Ohne diese These, die mit einer Reflexion über Populismus und sogenannte alternative Fakten verbunden ist, hier analysieren zu können, drängt sich eine wesentliche Frage auf: Wie ist es um die Freiheit des Menschen heute bestellt, die das Grundversprechen der modernen Demokratie ist? Der Mensch als von Gott geschaffenes Wesen hat unveräußerliche Rechte: ´Life, Liberty and the pursuit of Happiness´ heißt es in der Unabhängigkeitserklärung der Vereinigten Staaten von Amerika.

 

Ist die Freiheit heute 30 Jahre nach dem Fall der Berliner Mauer bedroht oder ist sie selbst gefährlich? In der Erzählung vom Großinquisitor beschreibt Fjodor Dostojewski wie Christus auf die Erde zurückkehrt und von der Inquisition festgesetzt wird. Der Großinquisitor beschimpft ihn und sagt, wie könne er – Christus – es wagen, das Werk der Kirche stören: „Hast du nicht damals oft gesagt: Ich will euch frei machen?
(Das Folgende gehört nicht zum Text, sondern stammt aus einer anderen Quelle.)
Column: NIHMS1003476-supplement-Data_S3.xlsx-All-Unnamed_0
Caption: whereas expression of GRIA1 and MAMDC2 genes distinguished MSCs from imPCs and imSMCs (see **Data S3**)
Genes (835): G6PD, PRNP, MYH11, SQSTM1, CXCL6, VEGFC, IGFBP6, IL7R, PLEKHA2, TMEM52B, PERP, TGOLN2, PITX2, PHTF2, AKR1C3, PMP22, SERPINB7, CAV2, DCLK2, DSC3, SSTR1, SMURF2, MAMDC2, PLA2R1, DSTN, TXNDC5, ASNS, GLIPR1, SMIM3, SH3BGRL2, SLC38A1, FGF7, RARB, LIF, SRPX, PDE4DIP, NUPR1, CLDN11, MAP1A, COXFA4L3, SERPINB2, CARS1, PDGFRB, CD109, CDC42EP3, MXRA7, ERRFI1, CTSZ, STC1, DYNLT3, CLU, C12orf75, ESYT2, LMAN1, LAMC1, MAP1B, NDRG1, ADAM12, RRM2B, DCAF6, NMI, ACSL4, SBDS, KBTBD8, MMP1, MYOCD, PLAC8, DNAJC21, FUCA2, CTSH, CCDC85A, CFL2, ATP2B4, TNFAIP8, ARMC9, ACTN4, EDNRA, PTGDS, CTSB, RND3, C1S, TMBIM1, BHLHE40, BCO2, GULP1, CASP1, LITAF, PARM1, EMP1, KLF9, RAC2, TLR4, COMT, FAM3C, C1R, LARP6, RASL11A, TIMP2, FNDC3B, PKIG, PALLD, PVR, HPCAL1, NUDT4B, ASPH, PLOD3, NALCN, CCPG1, TSC22D3, CXCL3, SPON2, ARLN, C1orf198, SLC16A3, NETO2, CPT1A, NDUFAF2, CRIM1, A4GALT, CTHRC1, SH2D4A, MYL6, S100A16, TMSB4X, ANO4, GJA1, LRRC8A, RFTN1, FOSL1, KRT19, PXYLP1, PAPSS2, SYNC, EHBP1, FAM114A1, IFI6, ALDH1A1, CASP4, AKR1C1, CES1, FADS3, RTCA, SLC7A11, CORO1C, ARL4D, SLC7A5, NEDD4, SYNPO2, GCLM, TP53I3, DEGS1, MME, ITGB1, TNFRSF21, SH3BP4, MMP14, NR2F1, ME1, CNN1, SPCS3, RGS10, CTPS1, SPEG, LAMA2, S100A10, CREB3L1, KLHL5, PDLIM1, BTC, MYL12A, ERAP2, HIF1A, PAPLN, TCEAL3, NIPAL3, SERPINE2, SLC6A15, FBLN5, SPTLC3, ASAH1, ABHD4, RAB27B, GLRX, HLA-B, VIM, ICAM1, SRPX2, EIF6, CHPF, NABP1, AHR, RAB12, CD151, MSMO1, SLC25A4, KLHL29, ACTR3, FLNC, RGS2, B3GNT2, PRKAG2, VWA5A, ANGPTL2, MGARP, CRYAB, STXBP6, KDELR2, LEPR, TAP1, COTL1, ACO1, PLAAT3, ARPC5, DMD, CXCL2, P4HA2, TAGLN, RCN3, BST2, TUBB6, PSMB8, FAM89A, DDAH1, OSTM1, NPNT, FSTL1, FSTL5, STC2, PDGFRL, BPGM, CCND1, TAF13, OSBPL10, ALDH1A3, UCHL1, EZR, TNFRSF10D, IL18R1, EHD2, F2R, SLC12A8, ITGA6, CD24, MAP3K7CL, HLA-E, LBH, GFPT2, PLAU, PSAP, PDE5A, IL32, TGFBI, CRISPLD2, DCN, CFI, MYL12B, CERS2, NOMO2, AXL, GAS6, HSPB8, TPM1, CAST, MYH9, NFE2L2, TCEAL4, TNS1, KRT18, P4HA1, GADD45B, RTN4, HBEGF, PPP1R21, COL1A1, GPC1, CSRP1, C3, TIMP1, KCNK6, ANKRD1, RAMP1, GDF15, CPZ, TWSG1, VSIR, FLNA, SAV1, CD274, AMIGO2, MANBA, COL5A1, PTPRM, ITPRIPL2, PRSS35, CAPG, OSR2, CLDN1, TMEM158, TUBA1C, ADCY9, PRRG1, USP53, TSLP, FKBP5, ALCAM, AVEN, MSC, SMIM14, ITGA1, TUBA4A, PDGFC, SLC35F5, MYO1E, SORT1, COL8A1, FAP, TXNIP, FHL1, VAT1L, SLC39A6, SMIM10, NIBAN2, TPP1, SERPINB8, PODN, PTX3, COL11A1, GBP2, CNIH3, CALCOCO1, APOL2, BAG2, FLNB, LAMB1, HBD, IFITM2, CLEC2B, ITGA5, SUCNR1, MAGEA12, CDCP1, HSD11B1, DCBLD2, TMEM43, MTHFD2, NACC2, EFEMP1, SPSB1, FEZ1, SELENOM, SLC39A14, TRAM2, CAVIN1, CSGALNACT2, DHRS7, IRAK1, TGM2, PLIN2, MEIS1, UACA, AHNAK, S100A6, RAB11FIP1, MFSD1, NEXN, AK5, RIN2, ATP6V0E1, CPD, LRP11, KRT8, SLC30A1, TM7SF3, HEXB, THBS1, STX12, CHI3L1, RPS27L, CEMIP2, SCP2, B4GALT1, ITGA11, APOL1, TOMM7, F2RL2, STAT1, RAB3GAP1, ANXA2, CD82, RCAN1, CD46, LACTB, DKK3, HSPB1, STMN2, ABCC4, MCFD2, SP100, PPP1R14A, GDPD5, ALDH1B1, PLP2, PLN, LAMB2, CCN2, RNF103, OPN3, PSMB9, LIMCH1, IGF1, ECM1, SH3D19, SH3BGRL3, PTS, GALNT2, MAOA, RAB23, LATS2, IL1B, ANXA5, MFSD6, TAX1BP3, TBC1D2, MAP3K5, MGP, RRAS, KIF1C, CD9, MSRB3, CDC37L1, DAB2, LAYN, SLC40A1, UGCG, STK38L, ADI1, ACSL1, ALDOA, CYBRD1, ARPC1B, BNIP3, GPNMB, TRPV2, PDZRN3, NEDD9, DEPP1, STBD1, COL6A1, NPC1, G0S2, CCN1, FRMD6, KCNMA1, TNFSF4, SCN9A, FHL2, GREM1, SAA1, BCL2L1, BDNF, TSPO, OTULINL, TM4SF1, TRIM22, TXNRD1, CCDC80, LRCH2, F3, STON1, MICA, HLA-C, RHOQ, TNFRSF12A, IL6, SLFN11, INHBA, NIBAN1, PRSS23, OLR1, TUBB3, DMPK, TACC1, DPP4, CPE, CLSTN1, GBE1, GNG10, NFE2L1, USO1, THBS2, TMT1A, LGALS3, JAZF1, DDIT4, LAMA3, CD55, MT1E, ISCU, FKBP9, GABARAPL1, FBXO32, BCAT1, DUSP3, ERMP1, ADAM9, GEM, EXT1, HSPB3, MGLL, ERLEC1, HSD17B6, SERINC3, FST, UGP2, DES, HSPA2, KDELR3, NOG, PPP1CB, FZD6, SYNGR2, MPG, ARL4A, ISG15, TRPA1, ARHGEF3, DDR1, ACTN1, ZMAT3, ADARB1, TNNT2, LRRC59, PYGL, COL15A1, DNAJB4, TCEAL1, CFH, TAP2, DHRS3, WDR1, EDEM1, PXDC1, FRZB, H1-2, CHIC2, CD44, TTLL6, POSTN, STOM, HEG1, CYP51A1, RHOBTB1, MOSPD1, MT2A, RGS4, KCNS3, ANXA1, H2AC6, CSTB, TFPI2, WNT2, KYNU, LIMS2, COL4A2, TRNP1, ANTXR1, SDC4, TMEM132B, ACTA2, CDKN2B, PHLDA2, SLC2A12, COPZ2, GBP1, CALCOCO2, GRIA1, C1QTNF7, SERPINE1, YPEL5, LGALS3BP, CNN3, GSN, KLF6, MAP1LC3B, TPD52L1, CERCAM, NNMT, CDKN1A, DUSP10, PLCD3, MFGE8, APOBEC3C, PLOD2, PLAUR, LMO7, TAGLN2, BCL2L13, METRNL, CLIP1, TAPBP, RGS1, DNAJB2, TNFSF11, NCAM2, CCL20, CD59, LMOD1, WNT5A, MYLK, JUN, GUCY1A1, RFLNA, LRP1, INMT, NFIX, ATP2C1, MYO1C, TMSB10, IMPA2, TUBB2A, ATL3, DPYSL3, PPP1R3C, ARHGAP18, B2M, MBNL2, EFHD2, IRAG1, ITGB5, L1CAM, MYOF, FOSL2, LASP1, NAMPT, ST3GAL5, MLPH, CXCL8, CAV1, OPTN, ABLIM3, GPRC5B, TNIP1, OXTR, SEMA3C, IGFBP5, PINK1, PLS3, GLS, TNS3, STARD4, GPRC5A, COL1A2, CLIC4, SSR3, QSOX1, MGAT5, ERICH5, LMCD1, IGFBP7, CARD16, AP2M1, CSAG1, SYPL1, VKORC1, TPM2, COPS8, ADM, PFKP, SPECC1, GASK1B, DDIT3, ARRDC4, MBNL1, SQOR, LTBP2, MGST1, GSDME, HTATIP2, SFRP1, ARID5B, OSMR, FIBIN, GSTO1, HSPA5, DST, PPP1R3B, RIPK2, STK17B, ANKRD13A, CST3, HTR2B, GFPT1, MET, TVP23B, CCDC50, PPP1R12B, CYP2U1, MICAL2, LDHA, TRIM63, ITGA3, CADPS2, STING1, SGK1, LGALS1, COBLL1, NPR3, PEA15, RHOB, EMP3, CXCL5, FYCO1, GPX8, HACD1, VGLL3, SLMAP, ALDH1L2, LOX, NQO1, NIPAL4, PIP4K2A, DCBLD1, A2M, VCAM1, TNFRSF10B, CSF1, ANXA11, LIMA1, BAG3, CAB39, OGFRL1, MYO10, ALDH3B1, MCTP2, IL1R1, FTL, SCG2, LRP4, TMEM47, ALKAL1, HSPB6, RALBP1, RAI14, TGFBR2, SFXN3, ANXA4, ITGA2, ITGA4, SYNM, NPY, TXN, COL14A1, MYDGF, MVP, EDN1, TPM4, YIPF4, IER5, HK2, RCN1, DIO2, FAM177A1, SLC20A1, PAPPA, TCEA3, SP140L, CXCL1, CAP1, CCDC9B, ACTG2, LMNA, FILIP1L, CLIP4, LIPG, ACOT9, LAMB3, PRDX6, PTGER2, CEMIP, SHISA5, ADAMTS1, PALM2AKAP2, CTSL, TMEM200A, AREG, ARF6, CALD1, CD69, NT5E, SGMS2, GADD45A, LDLR, REXO2, HSD17B2, PLPP4, SPARC, COL12A1, PLAAT4, ENPP1, MYL9, OXCT1, WARS1, MICOS10-NBL1, TRAM1, HLA-F, UAP1, COL4A1, KIF13A, PDCD1LG2, EBNA1BP2, PROCR, ARL4C, TMEM9B, ARPC2, NTM, ELL2, CAPN2, PBXIP1, MAP3K20, CCN4, PIK3IP1, BMP4, SLC9D1, NCEH1, FSTL3, EPAS1, ARHGAP22, CPA4, CDC50A, CSRP2, MBP, CSAG2, TM2D1, LRRFIP1, SOD2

Jetzt hast du diese ´freien´ Menschen gesehen! … Ja, dieses Werk hat uns viel Mühe gekostet! … Aber wir haben es in deinem Namen doch glücklich zu Ende geführt. Fünfzehn Jahrhunderte haben wir uns mit dieser Freiheit abgequält – jetzt ist es mit ihr zu Ende, gründlich zu Ende.“ (Die Brüder Karamasow, https://gutenberg.spiegel.de/buch/die-bruder-karamasow-2095/6)

 

Wie sieht eine recht verstandene Freiheit aus? Und viel wichtiger: Wie müssen wir als Christinnen und Christen mit unserer eigenen Freiheit und der unserer Mitmenschen in einer pluralen Gesellschaft umgehen? Was bedeutet eine ´freie Kirche in einem freien Staat´? Wie kann unsere Kirche heute ihre prophetische Dimension in der Demokratie entfalten?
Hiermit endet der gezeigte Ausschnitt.